(THE PROBLEM)
Write out the records that follow with every word intact.

Start of GIVEN RECORDS

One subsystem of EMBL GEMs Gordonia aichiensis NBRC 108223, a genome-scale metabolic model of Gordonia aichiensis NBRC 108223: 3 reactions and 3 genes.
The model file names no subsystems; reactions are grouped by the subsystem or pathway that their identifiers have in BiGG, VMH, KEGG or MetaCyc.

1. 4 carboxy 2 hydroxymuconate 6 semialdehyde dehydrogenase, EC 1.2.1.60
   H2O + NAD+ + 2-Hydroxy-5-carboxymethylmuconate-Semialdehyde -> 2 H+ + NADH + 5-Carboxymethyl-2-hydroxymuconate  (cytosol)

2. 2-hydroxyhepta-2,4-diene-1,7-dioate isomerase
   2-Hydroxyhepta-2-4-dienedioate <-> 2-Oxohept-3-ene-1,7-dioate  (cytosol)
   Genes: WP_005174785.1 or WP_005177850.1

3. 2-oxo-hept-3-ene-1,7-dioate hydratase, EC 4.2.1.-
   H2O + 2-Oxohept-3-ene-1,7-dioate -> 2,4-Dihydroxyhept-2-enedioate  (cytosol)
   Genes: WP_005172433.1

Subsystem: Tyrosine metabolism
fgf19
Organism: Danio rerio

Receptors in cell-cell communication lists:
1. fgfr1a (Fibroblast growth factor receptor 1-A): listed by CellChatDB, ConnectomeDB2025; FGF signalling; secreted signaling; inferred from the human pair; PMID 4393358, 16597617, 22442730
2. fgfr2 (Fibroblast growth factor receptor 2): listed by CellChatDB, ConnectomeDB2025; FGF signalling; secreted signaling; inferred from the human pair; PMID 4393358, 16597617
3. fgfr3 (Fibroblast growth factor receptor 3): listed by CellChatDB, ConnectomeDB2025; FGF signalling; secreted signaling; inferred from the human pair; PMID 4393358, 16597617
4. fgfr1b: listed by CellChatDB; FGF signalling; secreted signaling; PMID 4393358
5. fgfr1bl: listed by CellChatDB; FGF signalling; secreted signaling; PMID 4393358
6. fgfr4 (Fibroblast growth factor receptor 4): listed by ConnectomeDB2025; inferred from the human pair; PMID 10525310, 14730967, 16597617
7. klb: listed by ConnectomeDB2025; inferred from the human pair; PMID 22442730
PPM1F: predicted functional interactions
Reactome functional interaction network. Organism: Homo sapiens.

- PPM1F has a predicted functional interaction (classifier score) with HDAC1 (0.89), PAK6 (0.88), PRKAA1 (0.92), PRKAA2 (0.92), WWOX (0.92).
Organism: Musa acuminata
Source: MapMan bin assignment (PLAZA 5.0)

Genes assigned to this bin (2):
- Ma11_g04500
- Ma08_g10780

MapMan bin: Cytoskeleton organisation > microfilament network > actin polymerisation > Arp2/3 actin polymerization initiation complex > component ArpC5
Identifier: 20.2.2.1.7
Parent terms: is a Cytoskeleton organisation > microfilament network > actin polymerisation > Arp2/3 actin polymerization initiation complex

End of GIVEN RECORDS

(EXERCISE RESULT)
One subsystem of EMBL GEMs Gordonia aichiensis NBRC 108223, a genome-scale metabolic model of Gordonia aichiensis NBRC 108223: 3 reactions and 3 genes.
The model file names no subsystems; reactions are grouped by the subsystem or pathway that their identifiers have in BiGG, VMH, KEGG or MetaCyc.

1. 4 carboxy 2 hydroxymuconate 6 semialdehyde dehydrogenase, EC 1.2.1.60
   H2O + NAD+ + 2-Hydroxy-5-carboxymethylmuconate-Semialdehyde -> 2 H+ + NADH + 5-Carboxymethyl-2-hydroxymuconate  (cytosol)

2. 2-hydroxyhepta-2,4-diene-1,7-dioate isomerase
   2-Hydroxyhepta-2-4-dienedioate <-> 2-Oxohept-3-ene-1,7-dioate  (cytosol)
   Genes: WP_005174785.1 or WP_005177850.1

3. 2-oxo-hept-3-ene-1,7-dioate hydratase, EC 4.2.1.-
   H2O + 2-Oxohept-3-ene-1,7-dioate -> 2,4-Dihydroxyhept-2-enedioate  (cytosol)
   Genes: WP_005172433.1

Subsystem: Tyrosine metabolism
fgf19
Organism: Danio rerio

Receptors in cell-cell communication lists:
1. fgfr1a (Fibroblast growth factor receptor 1-A): listed by CellChatDB, ConnectomeDB2025; FGF signalling; secreted signaling; inferred from the human pair; PMID 4393358, 16597617, 22442730
2. fgfr2 (Fibroblast growth factor receptor 2): listed by CellChatDB, ConnectomeDB2025; FGF signalling; secreted signaling; inferred from the human pair; PMID 4393358, 16597617
3. fgfr3 (Fibroblast growth factor receptor 3): listed by CellChatDB, ConnectomeDB2025; FGF signalling; secreted signaling; inferred from the human pair; PMID 4393358, 16597617
4. fgfr1b: listed by CellChatDB; FGF signalling; secreted signaling; PMID 4393358
5. fgfr1bl: listed by CellChatDB; FGF signalling; secreted signaling; PMID 4393358
6. fgfr4 (Fibroblast growth factor receptor 4): listed by ConnectomeDB2025; inferred from the human pair; PMID 10525310, 14730967, 16597617
7. klb: listed by ConnectomeDB2025; inferred from the human pair; PMID 22442730
PPM1F: predicted functional interactions
Reactome functional interaction network. Organism: Homo sapiens.

- PPM1F has a predicted functional interaction (classifier score) with HDAC1 (0.89), PAK6 (0.88), PRKAA1 (0.92), PRKAA2 (0.92), WWOX (0.92).
Organism: Musa acuminata
Source: MapMan bin assignment (PLAZA 5.0)

Genes assigned to this bin (2):
- Ma11_g04500
- Ma08_g10780

MapMan bin: Cytoskeleton organisation > microfilament network > actin polymerisation > Arp2/3 actin polymerization initiation complex > component ArpC5
Identifier: 20.2.2.1.7
Parent terms: is a Cytoskeleton organisation > microfilament network > actin polymerisation > Arp2/3 actin polymerization initiation complex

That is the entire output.